Question about dynamic IPv6-PTR-Generation

Woodworth, John R John.Woodworth at CenturyLink.com
Sat Aug 27 20:57:37 UTC 2016


> > Just curious, is there a fundamental reason you have to oppose this
> > beyond simply the scale?
>
> It's a cargo cult style extension of a not particularly useful IPv4
> convention to IPv6.  A much more useful convention that happens to
> be easier to implement is that hosts with static addresses have rDNS
> and hosts without do not.  That would be a lot more useful to
> all involved.

I respectfully disagree.  I, although naturally biased, feel
strongly our I-D is something which should have existed since the
beginning of DNS.  It allows address space to be "tagged" and
organized in a manner that just makes sense.

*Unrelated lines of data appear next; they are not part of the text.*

One subsystem of EMBL GEMs Rhizobium alamii YR540, a genome-scale metabolic model of Rhizobium alamii YR540: 11 reactions and 26 genes.
The model file names no subsystems; reactions are grouped by the subsystem or pathway that their identifiers have in BiGG, VMH, KEGG or MetaCyc.

1. Alanyl aminopeptidase (cys-gly), EC 3.4.13.18
   Cys-Gly + H2O → L-Cysteine + Glycine  (cytosol)
   Genes: WP_037095654.1 or WP_037096509.1 or WP_037100583.1

2. Cysteine synthase  Thiosulfate, EC 2.5.1.47, 2.5.1.49, 4.2.99.8
   O-Acetyl-L-serine + Reduced thioredoxin + Thiosulfate ⇌ Acetate + L-Cysteine + H+ + Sulfite + Oxidized thioredoxin  (cytosol)

3. Cysteine Desulfhydrase, EC 4.4.1.8
   L-Cysteine + H2O → Hydrogen sulfide + Ammonium + Pyruvate  (cytosol)
   Genes: WP_037097125.1 or WP_037097582.1 or WP_037106676.1

4. Cysteine synthase, EC 2.5.1.65
   O-Acetyl-L-serine + Hydrogen sulfide → Acetate + L-Cysteine + H+  (cytosol)
   Genes: WP_037096194.1 or WP_037100761.1 or WP_037106485.1

5. Sulfate adenyltransferase, EC 2.7.7.4
   ATP + GTP + H2O + Sulfate → Adenosine 5'-phosphosulfate + GDP + Phosphate + Diphosphate  (cytosol)
   Genes: WP_037096329.1 or (WP_025669998.1 and WP_037105525.1)

6. Adenylyl-sulfate kinase, EC 2.7.1.25
   Adenosine 5'-phosphosulfate + ATP → ADP + H+ + 3'-Phosphoadenylyl sulfate  (cytosol)
   Genes: WP_037096813.1

7. Phosphoadenylyl-sulfate reductase (thioredoxin), EC 1.8.4.8
   3'-Phosphoadenylyl sulfate + Reduced thioredoxin → 2 H+ + Adenosine 3',5'-bisphosphate + Sulfite + Oxidized thioredoxin  (cytosol)
   Genes: WP_007813761.1 or WP_081928582.1

8. 3',5'-bisphosphate nucleotidase, EC 3.1.3.7
   H2O + Adenosine 3',5'-bisphosphate → AMP + Phosphate  (cytosol)
   Genes: WP_037104535.1 or WP_037105974.1 or WP_037106393.1

9. Phosphoadenylyl-sulfate reductase (glutaredoxin), EC 1.8.4.8
   Glutaredoxin (reduced) + 3'-Phosphoadenylyl sulfate → Glutaredoxin (oxidized) + 2 H+ + Adenosine 3',5'-bisphosphate + Sulfite  (cytosol)
   Genes: WP_007825499.1 or WP_007826252.1

10. Serine O-acetyltransferase, EC 2.3.1.30
   Acetyl-CoA + L-Serine ⇌ O-Acetyl-L-serine + Coenzyme A  (cytosol)
   Genes: WP_007827405.1 or WP_037096842.1 or WP_037097845.1 or WP_037102565.1 or WP_037109487.1

11. O-acetyl-L-serine sulfhydrylase, EC 2.5.1.47
   O-Acetyl-L-serine + Thiosulfate → Acetate + S-Sulfo-L-cysteine  (cytosol)
   Genes: WP_037101329.1

Genes: WP_037096813.1, WP_037095654.1, WP_037096509.1, WP_037100583.1, WP_037104535.1, WP_037105974.1, WP_037106393.1, WP_037097125.1, WP_037097582.1, WP_037106676.1, WP_037096194.1, WP_037100761.1, WP_037106485.1, WP_007813761.1, WP_081928582.1, WP_007825499.1, WP_007826252.1, WP_037096329.1, WP_025669998.1, WP_037105525.1, WP_007827405.1, WP_037096842.1, WP_037097845.1, WP_037102565.1, WP_037109487.1, WP_037101329.1

Subsystem: Cysteine Metabolism
A KEGG organism pathway
Organism: Pseudomonas juntendi (Prokaryotes > Bacteria > other Gammaproteobacteria > Pseudomonas)

[Interactions and regulation (reference wiring, genes placed by orthology)]
- L1P09_19060 [oprD] activates beta-Lactam antibiotics.
- beta-Lactam antibiotics inhibits L1P09_23645 [mrcA], mrdA, L1P09_20640 [ftsI] and the complex of ttgB/L1P09_13950 [acrB]/L1P09_20455 [acrB] + ttgA/L1P09_13945 [acrA]/L1P09_20450 [acrA] + L1P09_06285 [tolC] group (L1P09_06285 [tolC], L1P09_22810 [tolC], L1P09_10525 [oprM], L1P09_16565 [oprM], L1P09_16660 [oprM], L1P09_20210 [oprM], L1P09_20965 [oprM]).
- beta-Lactam antibiotics indirectly activates L1P09_20520 [ampG].
- L1P09_20520 [ampG] indirectly activates nagZ.
- L1P09_11685 [ampC] inhibits beta-Lactam antibiotics.
- L1P09_12685 [blaCARB-1] group (L1P09_12685 [blaCARB-1], L1P09_25435 [blaCARB-1], L1P09_08600 [penP], L1P09_08625 [penP]) inhibits beta-Lactam antibiotics.
- L1P09_25500 [blaIMP]/L1P09_08610 [blaNDM] inhibits beta-Lactam antibiotics.

[Genes]
- L1P09_19060: OprD family porin [K18093; EC 3.4.21.-]
- L1P09_20520: AmpG family muropeptide MFS transporter [K08218]
- nagZ (L1P09_07925): beta-N-acetylhexosaminidase [K01207; EC 3.2.1.52]
- L1P09_11685: beta-lactamase [K01467; EC 3.5.2.6]
- L1P09_08600: class A extended-spectrum beta-lactamase PME-1 [K17836; EC 3.5.2.6]
- L1P09_08625: class A extended-spectrum beta-lactamase PME-1 [K17836; EC 3.5.2.6]
- L1P09_13945: efflux RND transporter periplasmic adaptor subunit [K03585]
- ttgA (L1P09_20200): toluene efflux RND transporter periplasmic adaptor subunit TtgA [K03585]
- L1P09_20450: efflux RND transporter periplasmic adaptor subunit [K03585]
- L1P09_13950: multidrug efflux RND transporter permease subunit [K18138]
- ttgB (L1P09_20205): multidrug efflux RND transporter permease subunit TtgB [K18138]
- L1P09_20455: multidrug efflux RND transporter permease subunit [K18138]
- L1P09_10525: efflux transporter outer membrane subunit [K18139]
- L1P09_16565: efflux transporter outer membrane subunit [K18139]
- L1P09_16660: efflux transporter outer membrane subunit [K18139]
- L1P09_20210: AdeC/AdeK/OprM family multidrug efflux complex outer membrane factor [K18139]
- L1P09_20965: efflux transporter outer membrane subunit [K18139]
- L1P09_06285: TolC family outer membrane protein [K12340]
- L1P09_22810: TolC family outer membrane protein [K12340]
- L1P09_23645: penicillin-binding protein 1A [K05366; EC 2.4.99.28, 3.4.16.4]
- mrdA (L1P09_14560): penicillin-binding protein 2 [K05515; EC 3.4.16.4]
- mrdA (L1P09_22195): penicillin-binding protein 2 [K05515; EC 3.4.16.4]
- L1P09_20640: penicillin-binding protein 2 [K03587; EC 3.4.16.4]
- L1P09_12685: PSE family carbenicillin-hydrolyzing class A beta-lactamase CARB-2 [K18795; EC 3.5.2.6]
- L1P09_25435: PSE family carbenicillin-hydrolyzing class A beta-lactamase CARB-2 [K18795; EC 3.5.2.6]
- L1P09_25500: subclass B1 metallo-beta-lactamase IMP-15 [K18782; EC 3.5.2.6]
- L1P09_08610: subclass B1 metallo-beta-lactamase NDM-1 [K18780; EC 3.5.2.6]

The pathway described above: beta-Lactam resistance - Pseudomonas juntendi
KEGG pathway pju01501
Class: Human Diseases > Drug resistance: antimicrobial

The beta-lactam antibiotics are the most widely used group of antibiotics, which exert their effect by interfering with the structural crosslinking of peptidoglycans in bacterial cell walls. Over the past decades, a rapid increase in the number of beta-lactam-resistant clinical isolates is observed. Bacterial resistance to beta-lactam antibiotics can be achieved by any of the following strategies: producing inactivating enzymes called beta-lactamases, altering the beta-lactam targets of penicillin-binding proteins (PBPs), reducing transport of beta-lactams into the periplasmic space via changes in porins, and using the mechanisms for exclusion of beta-lactams by way of efflux pumps. Resistance may result from intrinsic properties of organisms, through gene mutations, and through plasmid- and transposon-specified genes.

[Modules complete in this genome]
- Carbapenem resistance (M00851)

Imagine if you will a class-A (borrowing from legacy terminology)
being assigned to ARIN.  This block is "tagged" as ARIN's IP space
in its entirety.  A smaller block gets assigned to ISP-1 and it
gets "tagged" as ISP-1's, again in its entirety.

I understand rwhois exists but it is much more complicated to manage
than DNS and for the most part is only used at the RIR level for
reverse IP namespace.


>
> But again, at M3AAWG, this seems to be a settled topic.  Anyone
> who expects rDNS for dynamic IPv6 addresses is an outlier.
>

Again, although I cannot speak on behalf of M3AAWG I respectfully
disagree with this being a problem only for outliers.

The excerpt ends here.